RECORDED INFORMATION START
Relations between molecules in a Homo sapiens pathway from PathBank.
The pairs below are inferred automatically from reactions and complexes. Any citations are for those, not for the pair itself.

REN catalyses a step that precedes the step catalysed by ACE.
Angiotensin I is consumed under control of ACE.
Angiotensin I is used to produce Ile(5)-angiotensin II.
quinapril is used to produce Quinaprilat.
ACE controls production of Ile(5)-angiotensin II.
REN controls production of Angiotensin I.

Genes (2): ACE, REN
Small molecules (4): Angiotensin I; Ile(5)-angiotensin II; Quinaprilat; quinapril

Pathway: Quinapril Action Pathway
RECORDED INFORMATION END
RECORDED INFORMATION START
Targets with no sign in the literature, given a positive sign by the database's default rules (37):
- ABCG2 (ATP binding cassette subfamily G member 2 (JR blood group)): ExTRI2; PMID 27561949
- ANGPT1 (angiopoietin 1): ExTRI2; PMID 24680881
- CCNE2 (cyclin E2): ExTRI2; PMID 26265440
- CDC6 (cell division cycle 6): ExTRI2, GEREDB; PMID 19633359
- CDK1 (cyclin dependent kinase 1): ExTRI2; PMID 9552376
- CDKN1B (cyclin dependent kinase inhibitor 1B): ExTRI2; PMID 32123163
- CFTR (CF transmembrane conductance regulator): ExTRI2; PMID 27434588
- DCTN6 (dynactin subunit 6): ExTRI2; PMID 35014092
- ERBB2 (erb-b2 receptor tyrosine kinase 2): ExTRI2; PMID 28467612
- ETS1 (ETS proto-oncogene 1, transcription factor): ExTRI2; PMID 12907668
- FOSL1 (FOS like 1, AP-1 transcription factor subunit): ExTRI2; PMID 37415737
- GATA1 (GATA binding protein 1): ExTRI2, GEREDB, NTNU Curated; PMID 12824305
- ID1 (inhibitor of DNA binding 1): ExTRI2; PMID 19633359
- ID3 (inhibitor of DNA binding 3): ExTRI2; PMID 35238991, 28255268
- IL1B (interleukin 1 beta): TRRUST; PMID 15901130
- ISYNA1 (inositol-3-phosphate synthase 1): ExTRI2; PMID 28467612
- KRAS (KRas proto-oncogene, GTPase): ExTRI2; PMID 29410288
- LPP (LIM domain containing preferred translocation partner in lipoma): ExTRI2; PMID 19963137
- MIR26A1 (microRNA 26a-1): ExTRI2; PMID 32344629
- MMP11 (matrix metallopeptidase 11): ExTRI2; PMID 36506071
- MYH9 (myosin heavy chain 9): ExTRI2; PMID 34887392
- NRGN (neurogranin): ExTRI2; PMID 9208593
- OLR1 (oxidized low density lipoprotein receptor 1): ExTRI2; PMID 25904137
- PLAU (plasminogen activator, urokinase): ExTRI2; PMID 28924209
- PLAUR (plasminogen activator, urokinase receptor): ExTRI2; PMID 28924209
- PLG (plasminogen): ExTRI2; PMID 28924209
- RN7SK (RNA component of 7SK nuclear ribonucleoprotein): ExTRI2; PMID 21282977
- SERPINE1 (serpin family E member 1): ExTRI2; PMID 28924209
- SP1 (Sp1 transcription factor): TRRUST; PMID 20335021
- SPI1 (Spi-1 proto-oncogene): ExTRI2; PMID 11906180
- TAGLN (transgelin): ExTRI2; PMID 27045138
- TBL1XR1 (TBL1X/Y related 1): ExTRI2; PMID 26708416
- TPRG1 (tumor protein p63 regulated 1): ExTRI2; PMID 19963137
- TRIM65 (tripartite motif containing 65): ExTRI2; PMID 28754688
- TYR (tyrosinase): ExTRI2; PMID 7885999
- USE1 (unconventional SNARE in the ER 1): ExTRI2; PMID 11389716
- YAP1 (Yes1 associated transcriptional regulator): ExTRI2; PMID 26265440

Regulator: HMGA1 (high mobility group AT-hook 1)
RECORDED INFORMATION END
§ **WHAT TO DO**: Each line in which the string "inhibitor" is found must be copied from the data.

§ **SOLVED EXERCISE**:
- CDKN1B (cyclin dependent kinase inhibitor 1B): ExTRI2; PMID 32123163
- ID1 (inhibitor of DNA binding 1): ExTRI2; PMID 19633359
- ID3 (inhibitor of DNA binding 3): ExTRI2; PMID 35238991, 28255268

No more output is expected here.